By TYLER ELLYSON
KEARNEY – As the weather warms, more Nebraskans head outdoors to enjoy activities such as fishing, hiking and camping.
But they’re not alone. There’s another creature that’s most active during the spring and summer months.
Nebraska is home to a growing number of tick species. When these arachnids cross paths with humans, the consequences can be dire.
“Tickborne disease is on the rise in the United States. In fact, we have more tickborne vectored disease than mosquito-borne vectored disease. We tend to think about mosquitoes, but ticks are actually the bigger problem,” said Julie Shaffer, a biology professor and department co-chair at the University of Nebraska at Kearney.
Nearly half a million Americans are diagnosed with a tickborne illness each year, according to Centers for Disease Control and Prevention estimates, with Lyme disease representing the vast majority of reported cases. Ehrlichiosis, tularemia and Rocky Mountain spotted fever are also transmitted through tick bites.
Experts believe both human and tick movements are contributing to the increase in these diseases. More people are building homes in formerly uninhabited wilderness areas, and climate change is allowing some tick species to move into new areas. While the American dog tick remains the most common species in Nebraska, the lone star tick is also spreading in the state and the black-legged tick (deer tick) now has established populations here. Another new species, the Gulf Coast tick, was discovered in Lancaster County in 2018.
Each species presents a different risk to people and animals. That’s why scientists like Shaffer are working with public health officials to better understand these pesky parasites and the diseases they spread.
“We need to know more about disease prevalence rates in our state, which ticks are carrying these diseases, how that transmission occurs and what the risk is for people in a certain area,” said Shaffer, who’s been studying tickborne pathogens for several years.
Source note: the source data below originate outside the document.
COIL (coilin)
Homo sapiens, GTRD 20.06

Method: at least one ChIP-seq meta-cluster of the factor in the promoter, -1000 to +100 bp from the transcription start site

Bound genes (9):
H2AC11, H2BC7, H3C10, H4C11, H2BC5, RNU5E-1, AL137802.2, H4C12, WDR74
# ZNF750

Organism: Homo sapiens
Source: Enrichr library Enrichr Submissions TF-Gene Coocurrence
Set type: genes that most often occur with a transcription factor in gene lists submitted by users
Resource: http://amp.pharm.mssm.edu/Enrichr

Genes (299):
ABCA1, ABCA12, ABCC3, ABLIM1, ABTB3, ACP3, ADAMTSL4, ADH7, ADM, ADRB2, AHNAK, AHNAK2, AKR1B10, ALDH1A3, ALDH3A1, ALDH3B2, ANGPTL4, ANO1, ANXA1, AQP3, ASS1, ATF3, ATP1B1, AURKB, BBOX1,
BCL11A, BHLHE40, BIRC5, BLNK, BMP7, BNIPL, BTG2, C3, CA12, CA2, CALML3, CASZ1, CCN1, CCN2, CCND1, CD44, CD55, CDC20, CDH1, CDH3, CDKN1A, CDKN2B, CEBPA, CEBPD, CELSR1,
CENPF, CGN, CHEK2, CLCA2, CLDN1, CLDN4, CLIC3, COBL, COL17A1, COL1A1, COL4A1, CP, CPA4, CPM, CRABP2, CRYAB, CSTA, CSTB, CXCL10, CXCL14, CYP1B1, DDIT4, DDIT4L, DDR2, DHRS3,
DLC1, DMKN, DSC2, DSC3, DSG3, DSP, DUSP1, DUSP5, DUSP6, EDN1, EFNA1, EGFR, EGLN3, EGR1, EGR3, EHF, ELF3, EMP1, ENC1, EPAS1, EPCAM, EPHA2, EPHX1, EPN3, ERBB3,
ESRP1, EVPL, FABP5, FADS1, FANCA, FAT2, FBXO32, FGFBP1, FGFR1, FGFR2, FGFR3, FLNB, FMO4, FN1, FOS, FOSL2, FOXC1, FOXQ1, FST, FXYD3, GADD45B, GADD45G, GATA3, GDF15, GGT6,
GJA1, GJB2, GJB6, GPNMB, GPRC5A, GPX2, GPX3, GRB7, GRHL1, GRHL2, GRHL3, H19, HECA, HES1, HHAT, HOOK1, HOOK2, HOPX, HSPB1, HSPB8, HYAL1, ID1, ID2, ID3, IER3,
IGFBP3, IGFBP5, IL1RN, IL20RB, IRF6, ITGB4, IVL, JAG1, JUN, JUNB, JUP, KIT, KLF4, KLF5, KLF6, KLK10, KRT14, KRT15, KRT16, KRT17, KRT19, KRT23, KRT5, KRT7, KRT8,
KRT80, LAD1, LAMB3, LAMC2, LCN2, LGALS12, LGALS3, LGALSL, LOXL2, LRATD1, LRIG1, LY6D, LYPD3, MAFB, MAL2, MKI67, MLF2, MPZL2, MRTFA, MYB, MYC, NAV2, NCOA3, NDRG1, NECTIN4,
NIPAL4, NOTCH1, NOTCH3, NPNT, NPR3, NUPR1, OVOL1, PBK, PCDHB16, PDK4, PDZK1IP1, PERP, PGF, PKP1, PKP3, PLEK2, PLK2, PMAIP1, POF1B, PPL, PPP1R3C, PRDM1, PRG2, PRKCSH, PRNP,
PROM2, PRR15L, PRSS8, PTGES, PTGS2, PTP4A3, PTPRF, PXDN, RAB25, RGS16, RHOV, RIPK4, RRM2, S100A14, S100A8, S100A9, SBSN, SCEL, SCNN1A, SDC1, SDC4, SERPINB2, SERPINB5, SERPINB8, SERPINE2,
SFN, SGK1, SLC2A1, SLC7A5, SLPI, SLURP1, SOAT2, SOCS3, SOX2, SOX9, SPINK5, SPINT1, SPP1, SPRR1A, SPRR1B, ST14, ST6GALNAC2, SULF2, SULT2B1, TACSTD2, TFAP2A, TFAP2C, TGFBI, TGM1, THBD,
THBS1, TIMP3, TINAGL1, TK1, TMEM154, TMEM40, TMEM45B, TMEM79, TMPRSS4, TNC, TNFAIP3, TNFSF10, TNS4, TOP2A, TPD52L1, TRIM29, TUFT1, TXNIP, VSIG2, VSNL1, WNT4, ZBTB16, ZFP36, ZFP36L1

The UNK professor and her research assistants – currently three undergraduate students and one graduate student – collect thousands of ticks every spring and summer at locations throughout the state. Their process is quite simple: drag a large piece of felt across a grassy area and let the ticks latch on.
The ticks are then disinfected in alcohol, sorted by sex and species, and frozen until it’s time to extract their DNA for testing. They use a technique called polymerase chain reaction (PCR) to determine whether a tick is carrying a specific pathogen.
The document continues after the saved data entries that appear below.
AT5G61830, WAG2, AT5G35180, AT5G62200, SRT1, AT1G60010, AT5G55410, AT3G32180, AT1G16520, AT4G22750, AT2G39210, ALD1, AT1G12160, UBC22, RALFL27, PRR7, AT4G34419, AHL1, AT1G49900, AT1G49790, AT3G58130, AT3G07950, AT4G02910, AT5G60945, AT5G62560,
HPL1, ckl8, AT3G28900, AT2G28690, AT5G39380, AT4G22900, AT1G24256, ENP, TIR1, BAM1, LCR37, AT5G42146, FBA6, AT1G11110, AT4G37860, AT3G14960, AT1G24310, AT1G58400, AT3G50560, AT4G21895, GRP-3, AT1G54650, BGLU45, AT5G24320, MIR159b,
AT2G38544, AT3G61829, AT5G24200, CYP72A9, AT4G09300, AT3G07870, AT1G11593, AT1G35830, AT2G24950, AT3G16160, AT3G48346, TBP2, AT3G13040, LBD4, TMM, AT3G06460, AT1G04280, SCRM2, AT2G41312, CYP79A3P, AT3G56230, AT3G46570, AT4G02540, AT2G26120, AT1G61930,
MEE47, AT2G45520, UGT80B1, AT3G29034, DDF1, AT2G43445, STP4, AT1G29785, TBL8, AT1G13030, AT1G62480, FEZ, WOX1, EXPA6, HST, BIM1, JAL34, AT3G48240, MYB56, CDG1, ATATH8, ML2, AT5G11900, AT3G60650, SAMTL,
AT1G14010, AT3G62060, EDS16, AT5G01760, AT5G42591, AT4G17810, AT2G39980, EIL1, AT1G51440, DML3, ARV1, AT3G29152, AGP18, RECQL2, AT1G78230, LCR61, AT2G24140, AT1G60200, AT1G64840, MIR407, AT3G08680, AT3G45580, AT3G27390, AUF2, scpl44,
PDE149, AT3G16900, NF-YB10, AT1G67820, SFC, SMT2, AT4G21500, AT1G04171, AT5G50350, AT4G12490, CYP71B37, WRKY18, AT2G03667, AT5G48900, AT2G40530, cPT4, AT5G05030, EIN3, POLH, KCS10, AT5G02540, AT1G14225, AT3G11385, AT5G45360, AT2G39020,
AT5G46080, THE1, AT5G44360, HB33, AT4G20830, DELTA-OAT, AT1G18820, AT5G46670, AT5G50801, AT5G33280, AT1G49580, UBP3, EDR2, AT4G29440, AT5G43920, AT1G16500, AT1G02074, PP2-A13, ATPMEPCRD, QRT2, BRS1, AT1G76520, AT5G55056, AT2G43210, AT1G21830,
SEP2, AT3G61320, AT4G02100, MAP70-2, CYP96A9, NPGR2, TBL24, ZIFL1, AT1G21520, PIP5K9, AT3G26610, LNG1, VTC5, UMAMIT32, AT2G47330, AT5G02170, ABCB19, AT5G38197, GRF8, PLDEPSILON, AT1G31670, AT3G15536, AT2G06090, CYP76C7, AT1G72510,
HTA11, PGL34, BGLU22, AT1G65486, AT5G49470, TFIIIA, AT3G62010, AT4G00315, AT3G28430, IAA30, TRM10, ABCB29, TT16, LRL1, AT2G40560, EMB2785, PMT1, AT4G39195, KLCR2, AT1G26290, AT1G09440, TPS04, AT3G22072, MLP168, AT3G26100,
AT5G09940, RPK2, AT1G04650, AT3G43110, AT3G15350, AT1G71020, BGAL11, AT2G28040, AT1G65907, AT2G42030, AT1G11620, AT1G48490, AT1G58310, AT4G35410, CDKE;1, AT2G38465, AT1G72080, AT4G02480, AT3G51290, AT3G24460, CESA5, B70, AT2G47480, LpxA, AT3G03828,
LPPbeta, LHCB2.1, AT3G13510, AT3G42180, ABIL1, AT5G38500, AT1G66080, AT1G43630, AT3G54880, MYB5, AT3G55590, AT2G28360, CYP71B22, AT1G13609, AT5G57815, AT5G38300, AT3G50150, RAP2.10, AT3G43910, AT3G17160, AT4G34800, AT3G19055, GDH2, FUR1, AT4G10870,
AT2G29800, AT4G11000, AT2G23780, FLC, AT3G52700, AT1G76010, AT5G14430, DLAH, CYP97B3, AT5G59020, CHX6A, AT5G63135, AT5G45095, ACS4, AT3G05980, AT1G73110, AT5G37030, IIL1, AT2G22160, AT3G26050, AT1G01400, AT3G09830, AT5G66590, AT3G57280, AT4G28000,
ABCC12, AT1G01710, PUP4, AT5G49210, UGT84A1, AT2G05590, AT2G34890, AT5G44000, AT1G50650, AT2G26882, AT1G76620, AT3G45555, AT3G06990, AT4G08555, APT2, AT5G17470, MIR395c, AT3G42660, AT3G23750, GA2OX8, AT5G14480, AT1G51210, AT3G15520, AT2G02870, NADP-ME3,
PLDGAMMA3, AT4G23000, BEH2, AT3G61500, EXPB6, RIN13, ABCG21, AT1G16930, SQE3, AT5G64250, AT2G29870, AT5G16140, AT5G06050, AT5G17010, AT2G31100, AT5G17670, AT5G48110, AT2G39300, AT2G05910, IDH-IV, AUD1, UNE12, AT1G12855, AT5G42690, AT5G45480,
AT3G23870, AT4G00124, CNGC18, MYB6, CAD2, FUT9, AT5G16730, VFB3, AT1G26460, CYP86A2, AT1G64625, CYP79C1, AT3G52870, SIS3, EMS1, MC5, AT5G23460, AT2G18196, MIR159c, AT3G57960, AT5G13830, NRT1:2, AT5G51812, AT1G20370, AT4G19200,
PK3, AT5G16230, AT4G26960, AT5G24316, MLP34, AT2G33360, AT2G15320, WRKY24, AT5G54630, AT2G43800, CIPK7, AT2G45710, AT3G29800, AT1G03890, AT1G76065, AT3G05470, AT1G14230, AT2G23520, AT3G47480, AT5G60090, PUX1, ATMS1, AT5G14210, AT1G08900, AT3G48490,
AT4G33905, MYB1, ZCF61, ASG5, AT3G45673, AT1G11592, AT2G21300, CRY1, EIR1, AT1G73600, AT3G25210, AT1G61180, HB-7, AT5G66817, AT5G47210, AT4G13360, AT2G26680, AT5G54420, CYCD5;1, KT1, GS2, TRX3, NIG, EDA2, AT5G16680,
AT1G76980, SCA3, AT4G29020, IQD1, AT4G12290, AT4G38040, AT3G61723, IQD19, AT5G13310, CYP714A1, DRNL, AT4G32640, AGP24, AT4G31480, EXPA21, AT3G51150, EDA18, AOS, CYP708A3, LINC1, UMAMIT3, AT5G65660, NdhS, AT1G68600, FSD2,
AT5G13780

By identifying which ticks and diseases are present in specific locations, the researchers can help medical professionals make a timely diagnosis when someone is infected.
“Most of these bacterial infections from ticks have similar symptoms, and some of them are more virulent than others, so you have to get treatment more quickly,” Shaffer said. “If you don’t know what to expect, you may not get that person the right treatment fast enough.”
Rocky Mountain spotted fever and tularemia can be fatal if they’re not treated properly, and Lyme disease has the potential to be debilitating.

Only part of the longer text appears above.